**Problem**
Retype the records that come next, word for word.

**Stored data**

# Vancomycin resistance - Acidithiobacillus ferrooxidans ATCC 23270
KEGG pathway afr01502
Organism: Acidithiobacillus ferrooxidans ATCC 23270 (Prokaryotes > Bacteria > other Pseudomonadota > Acidithiobacillus)
Class: Human Diseases > Drug resistance: antimicrobial

## Genes
- AFE_0462: d-alanyl-d-alanine dipeptidase, putative [K08641; EC 3.4.13.22]
- ddlB (AFE_0203): D-alanine--D-alanine ligase [K01921; EC 6.3.2.4]
- alr (AFE_2818): alanine racemase [K01775; EC 5.1.1.1]
- murF (AFE_0210): UDP-N-acetylmuramoyl-tripeptide--D-alanyl-D-alanine ligase [K01929; EC 6.3.2.10]
- mraY (AFE_0209): phospho-N-acetylmuramoyl-pentapeptide-transferase [K01000; EC 2.7.8.13]
- murG (AFE_0206): UDP-N-acetylglucosamine--N-acetylmuramyl-(pentapeptide) pyrophosphoryl-undecaprenol N-acetylglucosamine transferase [K02563; EC 2.4.1.227]
Organism: Homo sapiens
Category: Metabolic

## Summary
A triglyceride (TG, triacylglycerol, TAG, or triacylglyceride) is an ester derived from glycerol and three fatty acids. Triglycerides are the main constituents of body fat in humans and other animals, as well as vegetable fat. They are also present in the blood to enable the bidirectional transference of adipose fat and blood glucose from the liver, and are a major component of human skin oils. (Wikipedia) De novo biosynthesis of triglycerides is also known as the phosphatidic acid pathway, and it is mainly associated with the liver and adipose tissue. All membrane-localized enzymes are coloured dark green in the image. First, dihydroxyacetone phosphate (or glycerone phosphate) from glycolysis is used by the cytosolic enzyme glycerol-3-phosphate dehydrogenase [NAD(+)] to synthesize sn-glycerol 3-phosphate. Second, the mitochondrial outer membrane enzyme glycerol-3-phosphate acyltransferase esterifies an acyl-group to the sn-1 position of sn-glycerol 3-phosphate to form 1-acyl-sn-glycerol 3-phosphate (lysophosphatidic acid or LPA). The next three steps are localized to the endoplasmic reticulum membrane. The enzyme 1-acyl-sn-glycerol-3-phosphate acyltransferase converts LPA into phosphatidic acid (1,2-diacyl-sn-glycerol 3-phosphate) by esterifying an acyl-group to the sn-2 position of the glycerol backbone. Next, magnesium-dependent phosphatidate phosphatase catalyzes the conversion of phosphatidic acid into diacylglycerol. Last, the enzyme diacylglycerol O-acyltransferase synthesizes triacylglycerol from diacylglycerol and a fatty acyl-CoA.

## Reactions and transport
1. NADH + Dihydroxyacetone phosphate + Hydrogen Ion => NAD + Glycerol 3-phosphate; catalyst: Glycerol-3-phosphate dehydrogenase [NAD(+)], cytoplasmic (GPD1)
2. Docosanoyl-CoA + Glycerol 3-phosphate => Coenzyme A + LPA(22:0/0:0); catalyst: Glycerol-3-phosphate acyltransferase 1, mitochondrial (GPAM)
3. Isoeicosanoyl-CoA + LPA(22:0/0:0) => Coenzyme A + PA(22:0/i-20:0); catalyst: 1-acyl-sn-glycerol-3-phosphate acyltransferase alpha (AGPAT1)
4. Water + PA(22:0/i-20:0) => DG(22:0/i-20:0/0:0) + Phosphate; catalyst: Phosphatidate phosphatase LPIN1 (LPIN1)
5. Anteisoheneicosanoyl-CoA + DG(22:0/i-20:0/0:0) => Coenzyme A + TG(22:0/i-20:0/a-21:0); catalyst: Diacylglycerol O-acyltransferase 1 (DGAT1)

## Linked pathways
Glycolysis via Dihydroxyacetone phosphate

## Proteins
Glycerol-3-phosphate acyltransferase 1, mitochondrial (GPAM, Q9HCL2); Glycerol-3-phosphate dehydrogenase [NAD(+)], cytoplasmic (GPD1, P21695); 1-acyl-sn-glycerol-3-phosphate acyltransferase alpha (AGPAT1, Q99943); Diacylglycerol O-acyltransferase 1 (DGAT1, O75907); Phosphatidate phosphatase LPIN1 (LPIN1, Q14693)

## Metabolites
Anteisoheneicosanoyl-CoA; Coenzyme A; DG(22:0/i-20:0/0:0); Dihydroxyacetone phosphate; Docosanoyl-CoA; Glycerol 3-phosphate; Hydrogen Ion; Isoeicosanoyl-CoA; LPA(22:0/0:0); NAD; NADH; PA(22:0/i-20:0); Phosphate; TG(22:0/i-20:0/a-21:0); Water

## References
PMID 18238778, PMID 21873652, PMID 16214399, PMID 8944226, PMID 24549054, PMID 7772607, PMID 14702039, PMID 17974005

Pathway: De Novo Triacylglycerol Biosynthesis TG(22:0/i-20:0/a-21:0) (SMP0036726, PW037628)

**Result of the exercise**
# Vancomycin resistance - Acidithiobacillus ferrooxidans ATCC 23270
KEGG pathway afr01502
Organism: Acidithiobacillus ferrooxidans ATCC 23270 (Prokaryotes > Bacteria > other Pseudomonadota > Acidithiobacillus)
Class: Human Diseases > Drug resistance: antimicrobial

## Genes
- AFE_0462: d-alanyl-d-alanine dipeptidase, putative [K08641; EC 3.4.13.22]
- ddlB (AFE_0203): D-alanine--D-alanine ligase [K01921; EC 6.3.2.4]
- alr (AFE_2818): alanine racemase [K01775; EC 5.1.1.1]
- murF (AFE_0210): UDP-N-acetylmuramoyl-tripeptide--D-alanyl-D-alanine ligase [K01929; EC 6.3.2.10]
- mraY (AFE_0209): phospho-N-acetylmuramoyl-pentapeptide-transferase [K01000; EC 2.7.8.13]
- murG (AFE_0206): UDP-N-acetylglucosamine--N-acetylmuramyl-(pentapeptide) pyrophosphoryl-undecaprenol N-acetylglucosamine transferase [K02563; EC 2.4.1.227]
Organism: Homo sapiens
Category: Metabolic

## Summary
A triglyceride (TG, triacylglycerol, TAG, or triacylglyceride) is an ester derived from glycerol and three fatty acids. Triglycerides are the main constituents of body fat in humans and other animals, as well as vegetable fat. They are also present in the blood to enable the bidirectional transference of adipose fat and blood glucose from the liver, and are a major component of human skin oils. (Wikipedia) De novo biosynthesis of triglycerides is also known as the phosphatidic acid pathway, and it is mainly associated with the liver and adipose tissue. All membrane-localized enzymes are coloured dark green in the image. First, dihydroxyacetone phosphate (or glycerone phosphate) from glycolysis is used by the cytosolic enzyme glycerol-3-phosphate dehydrogenase [NAD(+)] to synthesize sn-glycerol 3-phosphate. Second, the mitochondrial outer membrane enzyme glycerol-3-phosphate acyltransferase esterifies an acyl-group to the sn-1 position of sn-glycerol 3-phosphate to form 1-acyl-sn-glycerol 3-phosphate (lysophosphatidic acid or LPA). The next three steps are localized to the endoplasmic reticulum membrane. The enzyme 1-acyl-sn-glycerol-3-phosphate acyltransferase converts LPA into phosphatidic acid (1,2-diacyl-sn-glycerol 3-phosphate) by esterifying an acyl-group to the sn-2 position of the glycerol backbone. Next, magnesium-dependent phosphatidate phosphatase catalyzes the conversion of phosphatidic acid into diacylglycerol. Last, the enzyme diacylglycerol O-acyltransferase synthesizes triacylglycerol from diacylglycerol and a fatty acyl-CoA.

## Reactions and transport
1. NADH + Dihydroxyacetone phosphate + Hydrogen Ion => NAD + Glycerol 3-phosphate; catalyst: Glycerol-3-phosphate dehydrogenase [NAD(+)], cytoplasmic (GPD1)
2. Docosanoyl-CoA + Glycerol 3-phosphate => Coenzyme A + LPA(22:0/0:0); catalyst: Glycerol-3-phosphate acyltransferase 1, mitochondrial (GPAM)
3. Isoeicosanoyl-CoA + LPA(22:0/0:0) => Coenzyme A + PA(22:0/i-20:0); catalyst: 1-acyl-sn-glycerol-3-phosphate acyltransferase alpha (AGPAT1)
4. Water + PA(22:0/i-20:0) => DG(22:0/i-20:0/0:0) + Phosphate; catalyst: Phosphatidate phosphatase LPIN1 (LPIN1)
5. Anteisoheneicosanoyl-CoA + DG(22:0/i-20:0/0:0) => Coenzyme A + TG(22:0/i-20:0/a-21:0); catalyst: Diacylglycerol O-acyltransferase 1 (DGAT1)

## Linked pathways
Glycolysis via Dihydroxyacetone phosphate

## Proteins
Glycerol-3-phosphate acyltransferase 1, mitochondrial (GPAM, Q9HCL2); Glycerol-3-phosphate dehydrogenase [NAD(+)], cytoplasmic (GPD1, P21695); 1-acyl-sn-glycerol-3-phosphate acyltransferase alpha (AGPAT1, Q99943); Diacylglycerol O-acyltransferase 1 (DGAT1, O75907); Phosphatidate phosphatase LPIN1 (LPIN1, Q14693)

## Metabolites
Anteisoheneicosanoyl-CoA; Coenzyme A; DG(22:0/i-20:0/0:0); Dihydroxyacetone phosphate; Docosanoyl-CoA; Glycerol 3-phosphate; Hydrogen Ion; Isoeicosanoyl-CoA; LPA(22:0/0:0); NAD; NADH; PA(22:0/i-20:0); Phosphate; TG(22:0/i-20:0/a-21:0); Water

## References
PMID 18238778, PMID 21873652, PMID 16214399, PMID 8944226, PMID 24549054, PMID 7772607, PMID 14702039, PMID 17974005

Pathway: De Novo Triacylglycerol Biosynthesis TG(22:0/i-20:0/a-21:0) (SMP0036726, PW037628)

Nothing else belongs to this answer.